Excerpts from a dataset:
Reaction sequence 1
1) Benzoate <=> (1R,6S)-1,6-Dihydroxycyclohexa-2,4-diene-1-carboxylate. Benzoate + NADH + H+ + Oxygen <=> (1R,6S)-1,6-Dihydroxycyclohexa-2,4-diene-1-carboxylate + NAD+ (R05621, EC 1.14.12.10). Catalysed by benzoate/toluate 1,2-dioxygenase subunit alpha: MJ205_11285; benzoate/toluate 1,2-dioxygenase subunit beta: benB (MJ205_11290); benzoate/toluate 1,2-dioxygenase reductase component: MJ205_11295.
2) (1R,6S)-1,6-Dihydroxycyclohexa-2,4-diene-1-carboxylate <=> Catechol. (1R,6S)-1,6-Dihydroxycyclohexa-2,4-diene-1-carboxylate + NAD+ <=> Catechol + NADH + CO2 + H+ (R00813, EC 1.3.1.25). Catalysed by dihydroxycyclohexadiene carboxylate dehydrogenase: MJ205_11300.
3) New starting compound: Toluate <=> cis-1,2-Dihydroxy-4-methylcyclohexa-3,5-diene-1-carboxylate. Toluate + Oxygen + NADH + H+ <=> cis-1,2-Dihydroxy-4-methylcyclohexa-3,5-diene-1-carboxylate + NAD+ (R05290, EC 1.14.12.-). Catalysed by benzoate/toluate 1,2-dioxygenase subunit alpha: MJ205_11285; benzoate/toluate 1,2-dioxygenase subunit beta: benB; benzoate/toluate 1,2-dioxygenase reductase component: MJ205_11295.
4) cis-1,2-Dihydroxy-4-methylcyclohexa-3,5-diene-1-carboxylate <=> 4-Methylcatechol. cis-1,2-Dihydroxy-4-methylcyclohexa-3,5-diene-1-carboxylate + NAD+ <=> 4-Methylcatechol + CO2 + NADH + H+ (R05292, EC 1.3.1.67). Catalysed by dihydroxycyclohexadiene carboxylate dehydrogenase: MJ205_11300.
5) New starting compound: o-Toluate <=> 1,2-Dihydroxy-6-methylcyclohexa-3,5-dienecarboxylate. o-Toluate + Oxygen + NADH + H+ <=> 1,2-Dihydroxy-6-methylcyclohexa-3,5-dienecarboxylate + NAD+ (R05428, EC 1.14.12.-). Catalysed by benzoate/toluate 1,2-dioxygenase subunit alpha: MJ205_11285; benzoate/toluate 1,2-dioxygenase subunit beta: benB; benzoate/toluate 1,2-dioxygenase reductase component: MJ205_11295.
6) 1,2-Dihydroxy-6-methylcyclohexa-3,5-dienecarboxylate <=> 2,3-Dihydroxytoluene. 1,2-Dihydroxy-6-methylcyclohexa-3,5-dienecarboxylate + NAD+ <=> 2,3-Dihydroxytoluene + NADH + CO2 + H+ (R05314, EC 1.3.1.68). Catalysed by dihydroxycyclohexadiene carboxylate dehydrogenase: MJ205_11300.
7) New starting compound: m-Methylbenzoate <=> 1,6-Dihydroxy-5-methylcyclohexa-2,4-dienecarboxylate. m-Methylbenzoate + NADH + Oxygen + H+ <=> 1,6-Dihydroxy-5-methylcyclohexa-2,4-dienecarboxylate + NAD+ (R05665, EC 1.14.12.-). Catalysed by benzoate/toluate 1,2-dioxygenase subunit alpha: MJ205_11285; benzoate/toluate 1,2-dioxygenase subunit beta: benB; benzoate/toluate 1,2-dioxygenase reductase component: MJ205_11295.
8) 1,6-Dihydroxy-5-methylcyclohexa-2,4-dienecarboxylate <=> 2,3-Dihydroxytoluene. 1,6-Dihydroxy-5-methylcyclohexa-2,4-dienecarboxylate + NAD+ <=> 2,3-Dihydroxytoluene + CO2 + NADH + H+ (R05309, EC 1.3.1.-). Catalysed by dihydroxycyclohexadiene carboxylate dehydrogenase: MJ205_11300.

_Your task_
Return the records above verbatim, in their entirety.

_Exercise output_
Reaction sequence 1
1) Benzoate <=> (1R,6S)-1,6-Dihydroxycyclohexa-2,4-diene-1-carboxylate. Benzoate + NADH + H+ + Oxygen <=> (1R,6S)-1,6-Dihydroxycyclohexa-2,4-diene-1-carboxylate + NAD+ (R05621, EC 1.14.12.10). Catalysed by benzoate/toluate 1,2-dioxygenase subunit alpha: MJ205_11285; benzoate/toluate 1,2-dioxygenase subunit beta: benB (MJ205_11290); benzoate/toluate 1,2-dioxygenase reductase component: MJ205_11295.
2) (1R,6S)-1,6-Dihydroxycyclohexa-2,4-diene-1-carboxylate <=> Catechol. (1R,6S)-1,6-Dihydroxycyclohexa-2,4-diene-1-carboxylate + NAD+ <=> Catechol + NADH + CO2 + H+ (R00813, EC 1.3.1.25). Catalysed by dihydroxycyclohexadiene carboxylate dehydrogenase: MJ205_11300.
3) New starting compound: Toluate <=> cis-1,2-Dihydroxy-4-methylcyclohexa-3,5-diene-1-carboxylate. Toluate + Oxygen + NADH + H+ <=> cis-1,2-Dihydroxy-4-methylcyclohexa-3,5-diene-1-carboxylate + NAD+ (R05290, EC 1.14.12.-). Catalysed by benzoate/toluate 1,2-dioxygenase subunit alpha: MJ205_11285; benzoate/toluate 1,2-dioxygenase subunit beta: benB; benzoate/toluate 1,2-dioxygenase reductase component: MJ205_11295.
4) cis-1,2-Dihydroxy-4-methylcyclohexa-3,5-diene-1-carboxylate <=> 4-Methylcatechol. cis-1,2-Dihydroxy-4-methylcyclohexa-3,5-diene-1-carboxylate + NAD+ <=> 4-Methylcatechol + CO2 + NADH + H+ (R05292, EC 1.3.1.67). Catalysed by dihydroxycyclohexadiene carboxylate dehydrogenase: MJ205_11300.
5) New starting compound: o-Toluate <=> 1,2-Dihydroxy-6-methylcyclohexa-3,5-dienecarboxylate. o-Toluate + Oxygen + NADH + H+ <=> 1,2-Dihydroxy-6-methylcyclohexa-3,5-dienecarboxylate + NAD+ (R05428, EC 1.14.12.-). Catalysed by benzoate/toluate 1,2-dioxygenase subunit alpha: MJ205_11285; benzoate/toluate 1,2-dioxygenase subunit beta: benB; benzoate/toluate 1,2-dioxygenase reductase component: MJ205_11295.
6) 1,2-Dihydroxy-6-methylcyclohexa-3,5-dienecarboxylate <=> 2,3-Dihydroxytoluene. 1,2-Dihydroxy-6-methylcyclohexa-3,5-dienecarboxylate + NAD+ <=> 2,3-Dihydroxytoluene + NADH + CO2 + H+ (R05314, EC 1.3.1.68). Catalysed by dihydroxycyclohexadiene carboxylate dehydrogenase: MJ205_11300.
7) New starting compound: m-Methylbenzoate <=> 1,6-Dihydroxy-5-methylcyclohexa-2,4-dienecarboxylate. m-Methylbenzoate + NADH + Oxygen + H+ <=> 1,6-Dihydroxy-5-methylcyclohexa-2,4-dienecarboxylate + NAD+ (R05665, EC 1.14.12.-). Catalysed by benzoate/toluate 1,2-dioxygenase subunit alpha: MJ205_11285; benzoate/toluate 1,2-dioxygenase subunit beta: benB; benzoate/toluate 1,2-dioxygenase reductase component: MJ205_11295.
8) 1,6-Dihydroxy-5-methylcyclohexa-2,4-dienecarboxylate <=> 2,3-Dihydroxytoluene. 1,6-Dihydroxy-5-methylcyclohexa-2,4-dienecarboxylate + NAD+ <=> 2,3-Dihydroxytoluene + CO2 + NADH + H+ (R05309, EC 1.3.1.-). Catalysed by dihydroxycyclohexadiene carboxylate dehydrogenase: MJ205_11300.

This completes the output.